───── TASK INPUT

708. Hydroxymethylpyrimidine kinase (UTP)
   4-Amino-5-hydroxymethyl-2-methylpyrimidine + UTP → 4-Amino-2-methyl-5-phosphomethylpyrimidine + H+ + UDP  (cytosol)
   Genes: WP_062591832.1

709. Hydroxymethylpyrimidine kinase (GTP)
   4-Amino-5-hydroxymethyl-2-methylpyrimidine + GTP → 4-Amino-2-methyl-5-phosphomethylpyrimidine + GDP + H+  (cytosol)
   Genes: WP_062591832.1

710. Ribonucleoside-diphosphate reductase (GDP) (glutaredoxin)
   GDP + Glutaredoxin (reduced) → DGDP + Glutaredoxin (oxidized) + H_2O  (cytosol)
   Genes: WP_062593001.1 or WP_062595645.1

711. Ribonucleoside-diphosphate reductase (UDP) (glutaredoxin)
   Glutaredoxin (reduced) + UDP → DUDP + Glutaredoxin (oxidized) + H_2O  (cytosol)
   Genes: WP_062593001.1 or WP_062595645.1

712. D-carnitine outward transport (H+ antiport)
   D-Carnitine [periplasm] + H+ [periplasm] → D-Carnitine [cytosol] + H+ [cytosol]
   Genes: WP_062593606.1

713. FMN dependent monooxygenase  hexanesulfonate
   Flavin mononucleotide reduced C17H21N4O9P + Hexanesulfonate + O_2 → FMN C17H19N4O9P + H_2O + H+ + Hexanal + Sulfite  (cytosol)
   Genes: WP_062594039.1

714. Acetoin dehydrogenase
   R Acetoin + NADP+ → Diacetyl + H+ + NADPH  (cytosol)
   Genes: WP_062592017.1 or WP_062597158.1

715. ACTD_1
   Diacetyl + H+ + NADH → R Acetoin + NAD+  (cytosol)
   Genes: WP_062594962.1

716. ARSR
   R Acetoin ⇌ S-acetoin  (cytosol)

717. SAOR
   Diacetyl + H+ + NADH → S-acetoin + NAD+  (cytosol)
   Genes: WP_062594962.1

718. 3-methylbutanoic acid transport via diffusion (extracellular to periplasm)
   3-Methylbutanoic acid [extracellular space] ⇌ 3-Methylbutanoic acid [periplasm]
   Genes: WP_062595410.1 or WP_062595801.1

719. Fatty-acid--CoA ligase (isovalerate transport via vectoral Co-A coupling)
   3-Methylbutanoic acid [periplasm] + ATP [cytosol] + CoA [cytosol] + H+ [periplasm] → AMP [cytosol] + H+ [cytosol] + Isovaleryl-CoA [cytosol] + Diphosphate [cytosol]

720. 3-oxoadipate CoA-transferase, EC 2.8.3.6
   3-Oxoadipate + Succinyl-CoA → 3-Oxoadipyl-CoA + Succinate  (cytosol)
   Genes: WP_062596909.1 and WP_062596910.1

721. 3  UMP transport in via proton symport
   3 UMP [extracellular space] + H+ [extracellular space] → 3 UMP [cytosol] + H+ [cytosol]

722. 4-hydroxybenzaldehyde transport via diffusion (extracellular to periplasm)
   4-Hydroxybenzaldehyde [extracellular space] ⇌ 4-Hydroxybenzaldehyde [periplasm]
   Genes: WP_062595410.1 or WP_062595801.1

723. 4 hydroxybenzoate NADPHoxygen oxidoreductase  3 hydroxylating, EC 1.14.13.2, 1.14.13.33
   4-Hydroxybenzoate + H+ + NADPH + O_2 → 3,4-Dihydroxybenzoate + H_2O + NADP+  (cytosol)
   Genes: WP_062596842.1

724. 4-hydroxybenzoate transport out via antiporter
   4-Hydroxybenzoate [cytosol] + H+ [periplasm] → 4-Hydroxybenzoate [periplasm] + H+ [cytosol]
   Genes: WP_062595916.1

725. Cis 4 hydroxy L proline transport  extracellular
   Cis 4 Hydroxy D proline [extracellular space] ⇌ Cis 4 Hydroxy D proline [periplasm]

726. 4-Hydroxy-L-threonine kinase, EC 2.7.1
   4-Hydroxy-L-threonine + ATP → ADP + H+ + O-Phospho-4-hydroxy-L-threonine  (cytosol)

727. 4 Oxopentanoate transport via diffusion
   4 Oxopentanoate [extracellular space] ⇌ 4 Oxopentanoate [periplasm]

728. 4 Oxopentanoate transport via Na symport
   4 Oxopentanoate [periplasm] + Sodium [periplasm] → 4 Oxopentanoate [cytosol] + Sodium [cytosol]

729. Levulinate CoA ligase
   4 Oxopentanoate + ATP + CoA → 4 Oxopentanoyl CoA + AMP + Diphosphate  (cytosol)

730. 4 Oxopentanoyl CoA 4 dehydrogenase (NAD)
   4 Oxopentanoyl CoA + H+ + NADH → 4 Hydroxypentanoyl CoA + NAD+  (cytosol)
   Genes: WP_062594827.1

731. 4 Hydroxypentanoyl CoA kinase
   4 Hydroxypentanoyl CoA + ATP → 4 Phosphooxypentanoyl CoA + ADP + H+  (cytosol)

732. 4 (Phosphooxy pentanoyl CoA mutase
   4 Phosphooxypentanoyl CoA → 3 Pentenoyl CoA + Phosphate  (cytosol)

733. 4 (Phosphooxy pentanoyl CoA mutase
   3 Pentenoyl CoA ⇌ 2 Pentenoyl CoA  (cytosol)

734. 4 Oxopentanoyl CoA 4 dehydrogenase (NADP)
   4 Oxopentanoyl CoA + H+ + NADPH → 4 Hydroxypentanoyl CoA + NADP+  (cytosol)
   Genes: WP_062594827.1

735. LalaDgluMdapDala (pentapeptide) transport via diffusion (extracellular to periplasm)
   L-alanine-D-glutamate-meso-2,6-diaminoheptanedioate-D-alanine [extracellular space] ⇌ L-alanine-D-glutamate-meso-2,6-diaminoheptanedioate-D-alanine [periplasm]

736. 4 hydroxyphenylacetate transport via diffusion extracellular to periplasm
   4 Hydroxyphenylacetic acid C8H8O3 [extracellular space] ⇌ 4 Hydroxyphenylacetic acid C8H8O3 [periplasm]

737. 4 hydroxyphenylacetate transport in via proton symport periplasm
   4 Hydroxyphenylacetic acid C8H8O3 [periplasm] + H+ [periplasm] → 4 Hydroxyphenylacetic acid C8H8O3 [cytosol] + H+ [cytosol]

738. 4 hydroxyphenylacetate 3 monooxygenase nadh, EC 1.14.14.9
   4 Hydroxyphenylacetic acid C8H8O3 + H+ + NADH + O_2 → 3-4-Dihydroxyphenylacetate + H_2O + NAD+  (cytosol)
   Genes: WP_062595714.1

739. D amino valeric acid transport via diffusion  extracellular to periplasm
   5-Aminopentanoate [extracellular space] ⇌ 5-Aminopentanoate [periplasm]

740. 5-Dehydro-D-gluconate transport via diffusion (extracellular to periplasm)
   5-Dehydro-D-gluconate [extracellular space] ⇌ 5-Dehydro-D-gluconate [periplasm]

741. 5-Dehydro-D-gluconate transport via proton symport, reversible (periplasm)
   5-Dehydro-D-gluconate [periplasm] + H+ [periplasm] → 5-Dehydro-D-gluconate [cytosol] + H+ [cytosol]
   Genes: WP_062597153.1

742. 6 acetylthiohexanoic acid transport via diffusion  extracellular to periplasm
   6 acetylthiohexanoic acid [extracellular space] → 6 acetylthiohexanoic acid [periplasm]

743. Fatty acid  CoA ligase  6 acetylthiohexanoate transport via vectoral Co A coupling
   6 acetylthiohexanoic acid [periplasm] + ATP [cytosol] + CoA [cytosol] + H+ [periplasm] → 6 Acetylthiohexanoyl CoA [cytosol] + AMP [cytosol] + H+ [cytosol] + Diphosphate [cytosol]
   Genes: WP_062595208.1 or WP_062595654.1

744. N-Acetyl-D-glucosamine transport via diffusion (extracellular to periplasm)
   N-Acetyl-D-glucosamine [extracellular space] ⇌ N-Acetyl-D-glucosamine [periplasm]

745. N-Acetyl-D-glucosamine transport via PEP:Pyr PTS  (periplasm)
   N-Acetyl-D-glucosamine [periplasm] + Phosphoenolpyruvate [cytosol] → N-Acetyl-D-glucosamine 6-phosphate [cytosol] + Pyruvate [cytosol]
   Genes: WP_062595640.1

746. N-acetyl-D-mannosamine transport via PTS
   N-Acetyl-D-mannosamine [extracellular space] + Phosphoenolpyruvate [cytosol] → N-Acetyl-D-mannosamine 6-phosphate [cytosol] + Pyruvate [cytosol]
   Genes: WP_062595640.1

747. Cisaconitat transport via diffusion extracellular to periplasm
   Cis-Aconitate [extracellular space] ⇌ Cis-Aconitate [periplasm]

748. Citrate transport via sodium symport  periplasm
   Cis-Aconitate [periplasm] + Sodium [periplasm] → Cis-Aconitate [cytosol] + Sodium [cytosol]
   Genes: WP_062593706.1 and WP_062594385.1

749. Cisaconitate transport periplasm
   Cis-Aconitate [periplasm] → Cis-Aconitate [cytosol]
   Genes: WP_062594385.1

750. Acyl-(acyl carrier protein):phosphate acyltransferase (C12:0)
   Dodecanoyl-ACP (n-C12:0ACP) + H+ + Phosphate → Acyl carrier protein + Dodecanoly-phosphate (n-C12:0)  (cytosol)
   Genes: WP_062468856.1 or WP_082477382.1 or (WP_062468856.1 and WP_082477382.1)

751. Acetate transport via diffusion (extracellular to periplasm)
   Acetate [extracellular space] ⇌ Acetate [periplasm]
   Genes: WP_062595410.1 or WP_062595801.1

752. Acetate transport in via proton symport
   Acetate [periplasm] + 2 H+ [periplasm] → Acetate [cytosol] + 2 H+ [cytosol]
   Genes: WP_156468014.1

753. Adenosine transport via diffusion (extracellular to periplasm)
   Adenosine [extracellular space] ⇌ Adenosine [periplasm]

754. Phosphoadenylyl selenate reductase  thioredoxin
   3'-Phosphoadenylylselenate + Reduced thioredoxin → 2 H+ + Adenosine 3',5'-bisphosphate + Selenite + Oxidized thioredoxin  (cytosol)
   Genes: WP_062477287.1 or WP_062596298.1

755. Acetamide transport, extracellular
   Acetamide [extracellular space] → Acetamide [cytosol]

756. Agmatine transport via diffusion (extracellular to periplasm)
   Agmatine [extracellular space] ⇌ Agmatine [periplasm]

──────────

Restate verbatim all lines from the start of the data through the line containing "R Acetoin ⇌", with both ends kept.

708. Hydroxymethylpyrimidine kinase (UTP)
   4-Amino-5-hydroxymethyl-2-methylpyrimidine + UTP → 4-Amino-2-methyl-5-phosphomethylpyrimidine + H+ + UDP  (cytosol)
   Genes: WP_062591832.1

709. Hydroxymethylpyrimidine kinase (GTP)
   4-Amino-5-hydroxymethyl-2-methylpyrimidine + GTP → 4-Amino-2-methyl-5-phosphomethylpyrimidine + GDP + H+  (cytosol)
   Genes: WP_062591832.1

710. Ribonucleoside-diphosphate reductase (GDP) (glutaredoxin)
   GDP + Glutaredoxin (reduced) → DGDP + Glutaredoxin (oxidized) + H_2O  (cytosol)
   Genes: WP_062593001.1 or WP_062595645.1

711. Ribonucleoside-diphosphate reductase (UDP) (glutaredoxin)
   Glutaredoxin (reduced) + UDP → DUDP + Glutaredoxin (oxidized) + H_2O  (cytosol)
   Genes: WP_062593001.1 or WP_062595645.1

712. D-carnitine outward transport (H+ antiport)
   D-Carnitine [periplasm] + H+ [periplasm] → D-Carnitine [cytosol] + H+ [cytosol]
   Genes: WP_062593606.1

713. FMN dependent monooxygenase  hexanesulfonate
   Flavin mononucleotide reduced C17H21N4O9P + Hexanesulfonate + O_2 → FMN C17H19N4O9P + H_2O + H+ + Hexanal + Sulfite  (cytosol)
   Genes: WP_062594039.1

714. Acetoin dehydrogenase
   R Acetoin + NADP+ → Diacetyl + H+ + NADPH  (cytosol)
   Genes: WP_062592017.1 or WP_062597158.1

715. ACTD_1
   Diacetyl + H+ + NADH → R Acetoin + NAD+  (cytosol)
   Genes: WP_062594962.1

716. ARSR
   R Acetoin ⇌ S-acetoin  (cytosol)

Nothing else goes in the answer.